Carpetright has seen losses rise dramatically in the past few weeks amid plunging UK sales as shareholders agreed its need for secure immediate funding of £15 and backed its VCA.

On 1 March and on 12 April the chain said it expected a ‘small underlying pre-tax loss’, which corporate stockbrocker Peel Hunt estimated at £4.3m. Some 23 days later Carpetright said that loss would be between £7m and £9m.

As recently as the start of the year it had been expected to make a profit of around £13m.

Since 12 April ‘trading conditions have remained difficult, as expected, in both our UK and Rest of Europe (RoE) businesses. In the UK, continued weakness in consumer confidence, coupled with some inevitable disruption to trade arising from the publicity associated with the group's ongoing restructuring activities, resulted in like-for-like sales falling by 10.5% in the final quarter of our financial year.

‘This performance, combined with that of the previous nine months, will result in full year like-for-like sales being down by 3.6%,’ the chain said.

Carpetright only considers about half of its stores to be ‘core’ to its future. ‘However, the refurbished stores continue to outperform the uninvested estate, thereby giving us confidence to continue with the store modernisation strategy following the forthcoming equity capital fundraising.’ As long as it can secure a further £15m of short-term funding, it will ask shareholders to invest £60m in the chain.

‘Like-for-like sales in RoE fell by 8.3% in the final quarter against a similar trading background to that experienced in the UK, with the full year figure being an increase of 1.1%. As a result of the above, the group anticipates reporting an underlying pre-tax loss for the year ending 28 April 2018 in the region of £7m to £9m.’
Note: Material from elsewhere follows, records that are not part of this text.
bin1 (pavan-kumar-s/community_modelling): pyrimidine deoxyribonucleotides biosynthesis from CTP
Organism: an organism or community that the file does not name
39 reactions and 84 genes.

reaction | equation | compartment | EC | gene rule | PMID
rxn00062_c0: ATP phosphohydrolase (protein-secreting) | H2O + ATP → Phosphate + H+ + ADP | cytosol | 7.6.2.2, 3.6.3.44 | ((NODE_1_786071_784272 or NODE_1_154057_152474 or NODE_1_1463399_1462671 or NODE_1_401617_403074 or NODE_1_1437658_1436600 or NODE_1_965772_964195 or NODE_1_1412415_1413362 or NODE_1_1552830_1551859 or NODE_1_188132_189649 or NODE_1_1097575_1098285 or NODE_1_56417_57175 or NODE_1_132269_133687 or NODE_1_1553816_1552884 or NODE_1_959231_960085 or NODE_1_384247_384981 or NODE_1_1411429_1412376 or NODE_1_922588_923334 or NODE_1_896022_896915 or NODE_1_609473_608856 or NODE_1_685680_684889 or NODE_1_217292_218218 or NODE_1_684686_683880 or NODE_11_2336_1398 or NODE_11_3346_2564 or NODE_11_282199_283701 or NODE_11_42724_44256 or NODE_12_101862_103658 or NODE_12_59063_57339 or NODE_12_200371_201927 or NODE_12_71792_71076 or NODE_12_139002_138313 or NODE_18_72468_73745 or NODE_2_454721_457966 or NODE_2_631899_630439 or NODE_2_722368_721589 or NODE_2_60730_61677 or NODE_2_102930_102388 or NODE_2_61700_62638 or NODE_2_79795_80994 or NODE_3_204009_205739 or NODE_3_370069_368582 or NODE_3_401323_402789 or NODE_3_91134_90415 or NODE_3_444407_443655 or NODE_3_205918_207444 or NODE_5_5160_3703 or NODE_5_114733_113192 or NODE_7_91311_89866 or NODE_7_34327_35082 or NODE_7_219126_220625 or NODE_7_138362_136296 or NODE_7_98283_96751 or NODE_8_189208_189966 or NODE_8_52981_51482 or NODE_8_194899_195891 or NODE_8_87311_88249 or NODE_8_86301_87083 or NODE_8_289653_287812) and NODE_11_268201_266669 and NODE_11_265653_264340 and NODE_11_266609_265749 and NODE_11_148211_147546 and NODE_11_264316_263900 and (NODE_11_255794_255003 or NODE_12_14727_15782) and (NODE_11_194233_193175 or NODE_17_18081_16990 or NODE_18_52054_51041 or NODE_22_66199_67332 or NODE_7_286367_285459) and NODE_12_167850_166132 and NODE_12_169635_167857 and NODE_12_13262_14032 and NODE_7_58328_55533) or NODE_1_306774_307949 or NODE_1_599501_598758 | -
rxn00107_c0: ATP:2'-deoxy-5-hydroxymethylcytidine-5'-diphosphate phosphotransferase | ATP + 2'-Deoxy-5-hydroxymethylcytidine-5'-diphosphate ⇌ ADP + 2'-Deoxy-5-hydroxymethylcytidine-5'-triphosphate | cytosol | 2.7.4.6 | NODE_17_90455_90033 | -
rxn00116_c0: UDP phosphohydrolase | H2O + UDP → Phosphate + 2 H+ + UMP | cytosol | 3.6.1.5 | NODE_1_599501_598758 | -
rxn00117_c0: ATP:UDP phosphotransferase | ATP + UDP ⇌ ADP + UTP | cytosol | 2.7.4.6 | NODE_17_90455_90033 | -
rxn00120_c0: UTP phosphohydrolase | H2O + UTP → Phosphate + H+ + UDP | cytosol | 3.6.1.5 | NODE_1_599501_598758 | -
rxn00236_c0: GDP phosphohydrolase | H2O + GDP → Phosphate + 2 H+ + GMP | cytosol | 3.6.1.5 | NODE_1_599501_598758 | -
rxn00237_c0: ATP:GDP phosphotransferase | ATP + GDP ⇌ ADP + GTP | cytosol | 2.7.4.6 | NODE_17_90455_90033 | -
rxn00241_c0: GTP phosphohydrolase (vesicle-releasing) | H2O + GTP → Phosphate + H+ + GDP | cytosol | 3.6.1.5 | NODE_1_599501_598758 | -
rxn00436_c0: Thiamin diphosphate phosphohydrolase | H2O + TPP → Phosphate + 2 H+ + Thiamine phosphate | cytosol | 3.6.1.15 | - | -
rxn01517_c0: ATP:dUMP phosphotransferase | H+ + ATP + dUMP ⇌ ADP + dUDP | cytosol | 2.7.4.12, 2.7.4.13, 2.7.4.9 | NODE_22_96236_95607 | -
rxn01678_c0: ATP:dUDP phosphotransferase | ATP + dUDP ⇌ ADP + dUTP | cytosol | 2.7.4.6 | NODE_17_90455_90033 | -
rxn01677_c0: dUTP nucleotidohydrolase | H2O + dUTP → Phosphate + H+ + dUDP | cytosol | 3.6.1.15 | - | -
rxn01520_c0: 5,10-Methylenetetrahydrofolate:dUMP C-methyltransferase | 5-10-Methylenetetrahydrofolate + dUMP → Dihydrofolate + dTMP | cytosol | 2.1.1.45 | NODE_2_238032_237241 | -
rxn01513_c0: ATP:dTMP phosphotransferase | H+ + ATP + dTMP ⇌ ADP + dTDP | cytosol | 2.7.4.13, 2.7.4.12 | NODE_11_121748_122368 or NODE_22_96236_95607 | -
rxn01511_c0: dTDP phosphohydrolase | H2O + dTDP → Phosphate + 2 H+ + dTMP | cytosol | 3.6.1.5 | NODE_1_599501_598758 | -
rxn11007_c0: TMDSf | 5-10-Methylenetetrahydrofolate + dUMP + FMNH2 ⇌ H+ + FMN + Tetrahydrofolate + dTMP | cytosol | 2.1.1.45 | NODE_2_238032_237241 | -
rxn01512_c0: ATP:dTDP phosphotransferase | ATP + dTDP ⇌ ADP + TTP | cytosol | 2.7.4.6 | NODE_17_90455_90033 | -
rxn09012_c0: nucleoside-triphosphatase (XTP) | H2O + XTP → Phosphate + H+ + XDP | cytosol | 3.6.1.15 | - | -
rxn00238_c0: ATP:nucleoside-diphosphate phosphotransferase | ATP + NDP ⇌ ADP + NTP | cytosol | 2.7.4.6 | NODE_17_90455_90033 | -
rxn01666_c0: NTP phosphohydrolase | H2O + NTP → Phosphate + H+ + NDP | cytosol | 3.6.1.15 | - | -
rxn00366_c0: CDP phosphohydrolase | H2O + CDP → Phosphate + 2 H+ + CMP | cytosol | 3.6.1.5 | NODE_1_599501_598758 | -
rxn00408_c0: CTP phosphohydrolase | H2O + CTP → Phosphate + H+ + CDP | cytosol | 3.6.1.5 | NODE_1_599501_598758 | -
rxn00409_c0: ATP:CDP phosphotransferase | ATP + CDP ⇌ ADP + CTP | cytosol | 2.7.4.6 | NODE_17_90455_90033 | -
rxn06076_c0: 2'-Deoxycytidine diphosphate:oxidized-thioredoxin 2'-oxidoreductase | CDP + trdrd → H2O + dCDP + trdox | cytosol | 1.17.4.1 | (NODE_1_116859_114577 or NODE_2_76332_78473) and (NODE_1_114473_113346 or NODE_2_78496_79446) | -
rxn01673_c0: ATP:dCDP phosphotransferase | ATP + dCDP ⇌ ADP + dCTP | cytosol | 2.7.4.6 | NODE_17_90455_90033 | -
rxn10584_c0: nucleoside triphosphate phosphohydrolase | H2O + dCTP → Phosphate + H+ + dCDP | cytosol | 3.6.1.15 | - | -
rxn06641_c0: 2'-Deoxyribonucleoside diphosphate:oxidized-thioredoxin 2'-oxidoreductase | H2O + trdox + 2'-Deoxyribonucleoside diphosphate ⇌ trdrd + Ribonucleoside diphosphate | cytosol | 1.17.4.1 | (NODE_1_116859_114577 or NODE_2_76332_78473) and (NODE_1_114473_113346 or NODE_2_78496_79446) | -
rxn05231_c0: 2'-Deoxyadenosine 5'-diphosphate:oxidized-thioredoxin 2'-oxidoreductase | ADP + trdrd → H2O + dADP + trdox | cytosol | 1.17.4.1 | (NODE_1_116859_114577 or NODE_2_76332_78473) and (NODE_1_114473_113346 or NODE_2_78496_79446) | -
rxn00839_c0: ATP:dADP phosphotransferase | ATP + dADP ⇌ ADP + dATP | cytosol | 2.7.4.6 | NODE_17_90455_90033 | -
rxn10583_c0: nucleoside triphosphate phosphohydrolase | H2O + dATP → Phosphate + H+ + dADP | cytosol | 3.6.1.15 | - | -
rxn05233_c0: 2'-Deoxyguanosine 5'-diphosphate:oxidized-thioredoxin 2'-oxidoreductase | GDP + trdrd → H2O + dGDP + trdox | cytosol | 1.17.4.1 | (NODE_1_116859_114577 or NODE_2_76332_78473) and (NODE_1_114473_113346 or NODE_2_78496_79446) | -
rxn01353_c0: ATP:dGDP phosphotransferase | ATP + dGDP ⇌ ADP + dGTP | cytosol | 2.7.4.6 | NODE_17_90455_90033 | -
rxn09516_c0: nucleoside triphosphate phosphohydrolase | H2O + dGTP → Phosphate + H+ + dGDP | cytosol | 3.6.1.15 | - | -
rxn06075_c0: 2'-Deoxyuridine 5'-diphosphate:oxidized-thioredoxin 2'-oxidoreductase | UDP + trdrd → H2O + dUDP + trdox | cytosol | 1.17.4.1 | (NODE_1_116859_114577 or NODE_2_76332_78473) and (NODE_1_114473_113346 or NODE_2_78496_79446) | -
rxn00513_c0: ITP phosphohydrolase | H2O + ITP → Phosphate + H+ + IDP | cytosol | 3.6.1.5 | NODE_1_599501_598758 | -
rxn00515_c0: ATP:IDP phosphotransferase | ATP + IDP ⇌ ADP + ITP | cytosol | 2.7.4.6 | NODE_17_90455_90033 | -
rxn00706_c0: IDP phosphohydrolase | H2O + IDP → Phosphate + 2 H+ + IMP | cytosol | 3.6.1.5 | NODE_1_599501_598758 | -
rxn02517_c0: ATP:dIDP phosphotransferase | ATP + dIDP ⇌ ADP + dITP | cytosol | 2.7.4.6 | NODE_17_90455_90033 | -
rxn09011_c0: nucleoside-triphosphatase (dITP) | H2O + dITP → Phosphate + H+ + dIDP | cytosol | 3.6.1.15 | - | -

Shareholders supported the CVA and a change to the articles of association that would have limited its ability to borrow more money.

Wilf Walsh, Carpetright ceo repeated that approval would see ‘tough but necessary actions needed to restore profitability and the proposed equity financing to recapitalise the business and enable Carpetright to address the competitive threat from a position of strength.’

Shareholders are expected to resolve the financing on 13 May, with the chain expecting the funds in early June.

Shareholders have been told that news on the further borrowing, an essential vital part of the restructuring without which management have warned the chain faces administration or liquidation, would be provided ‘soon’. This is expected within days.

As well as the underlying losses, Carpetright will have to pay 29.99% shareholder Meditor its arrangement fee for the £12.5m loan from March and a host of advisors fees. The loan is to be repaid in August.

The group again stressed that it was a going concern and the CVA restructuring did not mean it was in administration.